Task statement — Give back the full set of entries exactly, keeping each line intact.

━━━ Extracted data

Butanoate metabolism in Runella slithyformis DSM 19594
Subsystem of EMBL GEMs Runella slithyformis DSM 19594, a genome-scale metabolic model of Runella slithyformis DSM 19594. It holds 5 reactions and 5 genes.
The model file names no subsystems; reactions are grouped by the subsystem or pathway that their identifiers have in BiGG, VMH, KEGG or MetaCyc.

- 4-Hydroxybutanoyl-CoA -> H2O + Vinylacetyl-CoA in the cytosol. 4-hydroxybutanoyl-CoA dehydratase, encoded by WP_013927145.1.
- Nicotinamide adenine dinucleotide + R R 2 3 Butanediol <-> H+ + Nicotinamide adenine dinucleotide - reduced + R Acetoin in the cytosol. R R  butanediol dehydrogenase (EC 1.1.1.4), encoded by WP_013930383.1.
- Nicotinamide adenine dinucleotide + R Acetoin -> H+ + Nicotinamide adenine dinucleotide - reduced + Diacetyl in the cytosol. Acetoin dehydrogenase (EC 1.1.1.303), encoded by WP_013927407.1.
- Nicotinamide adenine dinucleotide phosphate + R Acetoin -> H+ + Nicotinamide adenine dinucleotide phosphate - reduced + Diacetyl in the cytosol. Acetoin dehydrogenase, encoded by WP_013927407.1.
- CO2 + H2O <-> H+ + Bicarbonate in the cytosol. HCO3 equilibration reaction (EC 4.2.1.1), encoded by WP_013928210.1 or WP_013928212.1 or spontaneous.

━━━━━━

Output —
Butanoate metabolism in Runella slithyformis DSM 19594
Subsystem of EMBL GEMs Runella slithyformis DSM 19594, a genome-scale metabolic model of Runella slithyformis DSM 19594. It holds 5 reactions and 5 genes.
The model file names no subsystems; reactions are grouped by the subsystem or pathway that their identifiers have in BiGG, VMH, KEGG or MetaCyc.

- 4-Hydroxybutanoyl-CoA -> H2O + Vinylacetyl-CoA in the cytosol. 4-hydroxybutanoyl-CoA dehydratase, encoded by WP_013927145.1.
- Nicotinamide adenine dinucleotide + R R 2 3 Butanediol <-> H+ + Nicotinamide adenine dinucleotide - reduced + R Acetoin in the cytosol. R R  butanediol dehydrogenase (EC 1.1.1.4), encoded by WP_013930383.1.
- Nicotinamide adenine dinucleotide + R Acetoin -> H+ + Nicotinamide adenine dinucleotide - reduced + Diacetyl in the cytosol. Acetoin dehydrogenase (EC 1.1.1.303), encoded by WP_013927407.1.
- Nicotinamide adenine dinucleotide phosphate + R Acetoin -> H+ + Nicotinamide adenine dinucleotide phosphate - reduced + Diacetyl in the cytosol. Acetoin dehydrogenase, encoded by WP_013927407.1.
- CO2 + H2O <-> H+ + Bicarbonate in the cytosol. HCO3 equilibration reaction (EC 4.2.1.1), encoded by WP_013928210.1 or WP_013928212.1 or spontaneous.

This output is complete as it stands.